Лав читает дальше – о том, как «Аннапурне» повезло, и говорит, что люди в комментариях обзывают Барри Штейна недальновидным идиотом, потерявшим хватку. Он мог бы без труда заполучить сценарии, если б вовремя подсуетился, но не разглядел талант. А с Меган Эллисон ему не тягаться. Она лучшая и выбирает лучших. Сцена убийства в пустыне перевернет современный кинематограф. Форти Квинн давно пробивался на экраны, и это именно тот случай, когда талант, упорный труд и верность мечте приводят к успеху.
Лав гладит меня по голове:
– Ты в порядке?
– Хлорки наглотался.
– Это морская вода, не хлорированная. Может, стоит в душ?
Я согласно киваю – не могу находиться рядом с Форти. Но прежде чем уйти, я должен – просто обязан – устроить шоу. Поднимаюсь, обхожу вокруг бассейна и протягиваю руку этому мерзкому обманщику.
– Поздравляю, дружище.
– Спасибо, старина, – отвечает он как ни в чем не бывало и стаскивает свои гребаные солнечные очки. – И самое главное – это только начало.
И подмигивает, подонок. Или мне показалось и это его обычное выражение лица?
Я проклинаю свои амбиции – толстого уродливого монстра, которого сам раскармливал каждый раз, когда садился летом за ноутбук в ублюдочной кофейне. Идиот – вот кто я! На что я потратил свое драгоценное время?! Надо было писать книгу.
– Меган говорит, у нас большое будущее, – сообщает мне Форти, понизив голос. – Грандиозное!
Туманное «нас» сбивает меня с толку. Кто это «мы»? Он и Меган? Меня-то точно там нет.
– Потрясающе, – выдавливаю я. – Ты это сделал.
– Да, – он медленно кивает, – мать твою, сделал.
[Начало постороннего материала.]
Relations of Homo sapiens myristoyl-[acyl-carrier protein] in Recon X, through Pathway Commons
Pathway Commons derived these pairs by rule from the database's reactions. Any PMIDs belong to those reactions, and may not test the pair.

myristoyl-[acyl-carrier protein] is produced from 3-oxopalmitoyl-[acyl-carrier protein] [PMID 4452359, 6137188, 7567999, 7834997, 8962082, 11750882]; holo-[acyl-carrier protein] [PMID 4452359, 6137188, 7567999, 7834997, 8962082, 9159116 and 1 more]; tetradecanoate [PMID 9159116]; trans-Tetradec-2-enoyl-[acp] [PMID 7567999].
myristoyl-[acyl-carrier protein] is used to produce 3-oxopalmitoyl-[acyl-carrier protein] [PMID 4452359, 6137188, 7567999, 7834997, 8962082, 11750882]; holo-[acyl-carrier protein] [PMID 4452359, 6137188, 7567999, 7834997, 8962082, 9159116 and 1 more]; tetradecanoate [PMID 9159116]; trans-Tetradec-2-enoyl-[acp] [PMID 7567999].
myristoyl-[acyl-carrier protein] reacts with carboxyacetyl-[acyl-carrier protein] [PMID 4452359, 6137188, 7567999, 7834997, 8962082, 11750882].
Regulated entity: HBG1
Type: protein
Organism: Homo sapiens
Identifier: P69891
Protein name: Hemoglobin subunit gamma-1

Curated causal relations that act on it:
- CTDSPL2 (CTD small phosphatase-like protein 2) increases the expression of HBG1 by transcriptional regulation (indirect).
  Evidence (PMID 20932329; Homo sapiens, K-562 cell; Regulation of transcription): CTD small phosphatase like 2 (CTDSPL2) can increase ε- and γ-globin gene expression in K562 cells and CD34+ cells derived from umbilical cord blood.
- EIF2S1 (Eukaryotic translation initiation factor 2 subunit 1) increases the expression of HBG1 by transcriptional regulation (indirect).
  Evidence (PMID 24714526; Homo sapiens): Reduction of globin inclusions and induction of ATF4 and HbF by the HRI-eIF2αP signaling provide strong bases for targeting this pathway for novel pharmaceutical therapy of hemoglobinopathy.
- KLF11 (Krueppel-like factor 11) increases the expression of HBG1 by transcriptional regulation (indirect).
  Evidence (PMID 10207080; Homo sapiens, K-562 cell; Regulation): Transfection of K562 cells with FKLF cDNA enhanced the expression of the endogenous epsilon- and gamma-globin genes, suggesting an in vivo role of FKLF in fetal and embryonic globin gene expression.
- NFE2 (Transcription factor NF-E2 45 kDa subunit) increases the expression of HBG1 by transcriptional regulation (indirect).
  Evidence (PMID 16287851; Mus musculus, erythroleukemia cell; Regulation of expression): NF-E2 is a transcription activator for the regulation of a number of erythroid- and megakaryocytic lineage-specific genes. Here we present evidence that the large subunit of mammalian NF-E2, p45, is sumoylated in vivo in human erythroid K562 cells. we demonstrated by stable transfection assay that only the wild-type p45, but not its mutant form p45 (K368R), could efficiently rescue β-globin gene expression in the p45-null, erythroid cell line CB3. These data together point to a model of mammalian β-like globin gene activation by sumoylated p45/NF-E2 in erythroid cells.
- BCL11A (BCL11 transcription factor A) represses the expression of HBG1 by transcriptional regulation.
  Evidence (PMID 20712774; Homo sapiens; Regulation): BCL11A maintains silencing of gamma-globin expression in adult erythroid cells and functions as a direct transcriptional regulator of the fetal to adult hemoglobin switch in humans. we found that BCL11A plays a central role in the evolutionarily divergent globin gene switches of mammals. As a factor critical for gamma-globin gene silencing, BCL11A should be considered as a therapeutic target to increase HbF in a directed manner in beta-thalassemia patients.
  Evidence (PMID 29606353; Homo sapiens, culture condition:CD34+ cell): Our findings reveal that direct γ-globin gene promoter repression by BCL11A underlies hemoglobin switching.
  Evidence (PMID 20395365; Homo sapiens, erythroid progenitor cell; Regulation): BCL11A and SOX6 co-occupy the human beta-globin cluster along with GATA1, and cooperate in silencing gamma-globin transcription in adult human erythroid progenitors.
- GATA1 (Erythroid transcription factor) represses the expression of HBG1 by transcriptional regulation (indirect).
  Evidence (PMID 20395365; Homo sapiens, erythroid progenitor cell; Regulation): BCL11A and SOX6 co-occupy the human beta-globin cluster along with GATA1, and cooperate in silencing gamma-globin transcription in adult human erythroid progenitors.
- HOXB6 (Homeobox protein Hox-B6) represses the expression of HBG1 by transcriptional regulation.
  Evidence (PMID 15269212; Homo sapiens): HOXB6 protein represses globin transcript levels in stably transfected K562 cells in a DNA-binding dependent fashion.
- SOX6 (Transcription factor SOX-6) represses the expression of HBG1 by transcriptional regulation (indirect).
  Evidence (PMID 20395365; Homo sapiens, erythroid progenitor cell; Regulation): BCL11A and SOX6 co-occupy the human beta-globin cluster along with GATA1, and cooperate in silencing gamma-globin transcription in adult human erythroid progenitors.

– Эй, парни, новость уже в «Вэрайети»!
Действительно, эта гребаная новость уже везде. А я – нигде. Лав даже не подозревает, что радуется моему унижению. Я возвращаюсь в дом, однако иду не в одну из семи ванных, имеющихся в распоряжении Лав, а в гостиную, где Форти кинул свой рюкзак. Достаю его «Айпэд», открываю почту и читаю бесконечную переписку с агентом, который – вот тупица! – считает, что Форти «нашел свой стиль. Не знаю, что ты делал этим летом, но результат потрясный!».
А вот письмо от Барри Штейна. Он интересуется, когда Форти «успел стать таким остроумным и оригинальным, как Тарантино». И, черт возьми, это комплимент мне! Это я написал оба сценария!
Какой-то аноним интересуется, как Форти пришла идея с клеткой – «запереть там девушку после уикенда на пляже – гениально до безумия! И безумно до гениальности! Ты бог! То же самое и с третьим двойняшкой. Как такое только в голову могло прийти?!»
От всех этих хвалебных отзывов Форти тронулся рассудком. Убедил сам себя, что они предназначаются ему, что это он – гений. А ведь даже название придумал не он, а капитан Дейв.
Раздаются первые аккорды песни «Love Is a Battlefield». Слышно, как Лав подпевает. И она права, это война.
Я поднимаюсь наверх в хозяйский душ. Нельзя сдаваться. Надо верить в себя. Стараюсь думать о хорошем: о том, как высоко оценили мою работу, хотя и приписали ее Форти. Затем вспоминаю, как болела у меня шея после часов, проведенных за ноутбуком, как раздражали презрительные ублюдки с «Макбуками», которые, не стесняясь, орали на все кафе «Мне только что предложили снять рекламу для “Макдоналдса”. Думаю взяться». Я, как раб, строчил гребаные сценарии, а потом сломя голову несся продавать книги, чтобы, по словам Форти, Лав, не дай бог, не подумала, будто я альфонс.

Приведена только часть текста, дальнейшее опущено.